Users upload a room or property image, and the system: • Analyzes spatial layout and constraints • Suggests renovation or conversion strategies • Recommends furniture and functional layouts • Provides direct sourcing links • Enables iterative refinement through conversation

It transforms static property information into actionable planning — reducing friction between idea and execution.

How we built it

We built Homekey as a rapid prototype during the hackathon using an AI-assisted development workflow. • Cursor served as our primary development environment, enabling fast iteration through AI-assisted code generation and structured refactoring. • Codex-based tooling supported precise logic edits and modular implementation. • Google’s Gemini API powered multimodal reasoning, allowing us to combine image understanding with structured conversational intelligence in a single pipeline. • A lightweight web frontend handles image uploads, conversational state management, and dynamic rendering of recommendations and sourcing links.

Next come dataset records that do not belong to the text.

A KEGG organism pathway
Organism: Amycolatopsis mediterranei U32 (Prokaryotes > Bacteria > Actinomycetota > Amycolatopsis)

Reaction sequence 1
1) D-Glucose 1-phosphate => dTDP-glucose. dTTP + D-Glucose 1-phosphate <=> Diphosphate + dTDP-glucose (R02328, EC 2.7.7.24). Catalysed by glucose-1-phosphate thymidylyltransferase: rfbA (AMED_0576), rfbA (AMED_5393).
2) dTDP-glucose => dTDP-4-oxo-6-deoxy-D-glucose. dTDP-glucose <=> dTDP-4-oxo-6-deoxy-D-glucose + H2O (R06513, EC 4.2.1.46). Catalysed by dTDP-glucose 4,6-dehydratase: rfbB (AMED_1007), rfbB (AMED_4275).
3) dTDP-4-oxo-6-deoxy-D-glucose <=> dTDP-4-dehydro-beta-L-rhamnose (R06514, EC 5.1.3.13). Catalysed by dTDP-4-dehydrorhamnose 3,5-epimerase: rfbC (AMED_0561), rfbC (AMED_0640).
4) dTDP-4-dehydro-beta-L-rhamnose => dTDP-L-rhamnose. dTDP-L-rhamnose + NADP+ <=> dTDP-4-dehydro-beta-L-rhamnose + NADPH + H+ (R02777, EC 1.1.1.133). Catalysed by dTDP-4-dehydrorhamnose reductase: rfbD (AMED_1008).

Reaction sequence 2
1) dTDP-4-oxo-6-deoxy-D-glucose => dTDP-3,4-dioxo-2,6-dideoxy-D-glucose. dTDP-4-oxo-6-deoxy-D-glucose <=> dTDP-3,4-dioxo-2,6-dideoxy-D-glucose + H2O (R05518, EC 4.2.1.159). Catalysed by dTDP-4-dehydro-6-deoxy-alpha-D-glucopyranose 2,3-dehydratase: AMED_0645, AMED_5402.
2) dTDP-3,4-dioxo-2,6-dideoxy-D-glucose => dTDP-4-oxo-2,6-dideoxy-D-glucose. dTDP-3,4-dioxo-2,6-dideoxy-D-glucose + NADPH + H+ <=> dTDP-4-oxo-2,6-dideoxy-D-glucose + NADP+ (R05526, EC 1.1.1.384). Catalysed by dTDP-3,4-didehydro-2,6-dideoxy-alpha-D-glucose 3-reductase: AMED_0642, AMED_5447.
3) dTDP-4-oxo-2,6-dideoxy-D-glucose => dTDP-4-oxo-2,3,6-trideoxy-D-glucose. dTDP-4-oxo-2,6-dideoxy-D-glucose + Reduced ferredoxin + H+ <=> dTDP-4-oxo-2,3,6-trideoxy-D-glucose + H2O + Oxidized ferredoxin (R08930, EC 4.2.1.164). Catalysed by dTDP-4-dehydro-2,6-dideoxy-D-glucose 3-dehydratase: AMED_0638, AMED_5420.
4) dTDP-4-oxo-2,3,6-trideoxy-D-glucose => dTDP-4-amino-2,3,4,6-tetradeoxy-D-glucose. Reaction R08931. No gene of this genome is placed on this step.
5) dTDP-4-amino-2,3,4,6-tetradeoxy-D-glucose => dTDP-D-forosamine. Reaction R08932. No gene of this genome is placed on this step.

Further reactions
* dTDP-3-methyl-4-oxo-2,6-dideoxy-D-glucose <=> dTDP-3-methyl-4-oxo-2,6-dideoxy-L-allose (R08934, EC 5.1.3.-). Catalysed by 5-epimerase: rfbC (AMED_7962).
* dTDP-4-oxo-2,6-dideoxy-D-allose <=> dTDP-4-oxo-2,6-dideoxy-L-mannose (R06433, EC 5.1.3.-). Catalysed by 5-epimerase: rfbC.
* dTDP-3-N,N-dimethylamino-2,3,6-trideoxy-4-keto-D-glucose <=> dTDP-3-N,N-dimethylamino-4-oxo-2,3,6-trideoxy-L-allose (R11046, EC 5.1.3.-). Catalysed by 5-epimerase: rfbC.
* dTDP-6-deoxy-beta-L-talose <=> dTDP-L-rhamnose (R10279, EC 5.1.3.25). Catalysed by dTDP-L-rhamnose 4-epimerase: galE (AMED_5450), galE (AMED_8318).

Compounds on the map
D-Glucose 1-phosphate; dTDP-4-dehydro-beta-L-rhamnose; dTDP-glucose; dTDP-6-deoxy-beta-L-talose; dTDP-L-rhamnose; dTDP-4-amino-4,6-dideoxy-D-glucose; dTDP-D-glucuronate; dTDP-3,4-dioxo-2,6-dideoxy-D-glucose; dTDP-D-fucose; dTDP-4-dimethylamino-4,6-dideoxy-5-C-methyl-D-allose; dTDP-4-oxo-5-C-methyl-L-rhamnose; dTDP-4-amino-4,6-dideoxy-5-C-methyl-D-allose; dTDP-4-oxo-6-deoxy-D-glucose; dTDP-3-oxo-6-deoxy-D-glucose; dTDP-3-oxo-4,6-dideoxy-D-glucose; dTDP-3-amino-3,4,6-trideoxy-D-glucose; dTDP-D-desosamine; dTDP-6-deoxy-D-allose; dTDP-3-methyl-4-oxo-2,6-dideoxy-L-allose; dTDP-L-mycarose; Maltol; dTDP-L-megosamine; dTDP-L-olivose; dTDP-L-oleandrose; dTDP-4-oxo-2,6-dideoxy-D-glucose; dTDP-3-amino-3,6-dideoxy-D-glucose; dTDP-4-oxo-6-deoxy-D-allose; dTDP-4-oxo-2,6-dideoxy-L-mannose; dTDP-4-oxo-2,6-dideoxy-D-allose; dTDP-D-mycaminose; dTDP-3-amino-2,3,6-trideoxy-4-keto-D-glucose; dTDP-5-dimethyl-L-lyxose; dTDP-3-oxo-2,6-dideoxy-D-glucose; dTDP-2,6-dideoxy-D-kanosamine; dTDP-D-angolosamine; dTDP-4-oxo-2,3,6-trideoxy-D-glucose; dTDP-4-amino-2,3,4,6-tetradeoxy-D-glucose; dTDP-D-forosamine; dTDP-3-methyl-4-oxo-2,6-dideoxy-D-glucose; dTDP-3-amino-3,6-dideoxy-alpha-D-galactopyranose; dTDP-3-dimethylamino-3,6-dideoxy-alpha-D-galactopyranose; dTDP-3-dehydro-6-deoxy-alpha-D-galactopyranose; dTDP-3-acetamido-3,6-dideoxy-alpha-D-galactopyranose; dTDP-alpha-D-fucofuranose; dTDP-3-O-methyl-4-oxo-2,6-dideoxy-L-mannose; dTDP-3-N,N-dimethylamino-2,3,6-trideoxy-4-keto-D-glucose; dTDP-3-N,N-dimethylamino-4-oxo-2,3,6-trideoxy-L-allose; dTDP-4-hydroxyamino-4,6-dideoxy-alpha-D-glucose; dTDP-4-deoxy-4-thio-alpha-D-digitoxose; dTDP-3-O-methyl-beta-L-rhamnose; dTDP-4-oxo-alpha-D-xylose; dTDP-4-oxo-2-deoxy-alpha-D-pentos-2-ene; dTDP-4-oxo-2-deoxy-beta-L-xylose; dTDP-4-amino-2,4-dideoxy-beta-L-xylose; dTDP-4-methylamino-2,4-dideoxy-beta-L-xylose; dTDP-4-ethylamino-3-O-methyl-2,4-dideoxy-L-threo-pentopyranose; dTDP-3-methyl-4-oxo-alpha-D-ribopyranose; dTDP-madurosamine

Name of this pathway: Polyketide sugar unit biosynthesis - Amycolatopsis mediterranei U32
KEGG pathway amd00523
Class: Metabolism > Metabolism of terpenoids and polyketides

Modules complete in this genome
* dTDP-L-Rha biosynthesis, Glc-1P => dTDP-L-Rha (M00793)

Related pathways
* Novobiocin biosynthesis; Amino sugar and nucleotide sugar metabolism; Streptomycin biosynthesis; Biosynthesis of enediyne antibiotics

Gemini’s multimodal capabilities were central to our architecture — enabling us to move beyond text-only reasoning and ground recommendations in visual spatial context.

Our system connects:

image analysis → spatial reasoning → conversational refinement → product linking

This allowed us to compress weeks of development into a working end-to-end prototype within hackathon constraints.

Challenges we ran into

Translating image understanding into actionable, spatially realistic design decisions was significantly harder than generating aesthetic suggestions. Ensuring scale, layout coherence, and constraint awareness required careful prompt and logic design.

Managing multi-turn conversational state was another challenge. Preferences around budget, style, and layout needed to persist without drift across refinement cycles.

Finally, integrating multimodal reasoning with real product linking required balancing creativity with feasibility — outputs needed to be inspiring yet grounded.

Accomplishments that we’re proud of • Successfully integrating multimodal image reasoning with conversational refinement • Delivering contextual, shoppable furniture recommendations rather than abstract design advice • Building a cohesive end-to-end system within tight time constraints • Creating a user experience that feels iterative and intelligent, not static

What we learned

Innovation is not about adding more generation — it’s about reducing friction in decision-making. When spatial understanding, reasoning, and sourcing are unified in one loop, the user moves from inspiration to execution much faster.

We also learned that multimodal reasoning combined with structured constraints produces significantly more reliable outputs than open-ended generation alone.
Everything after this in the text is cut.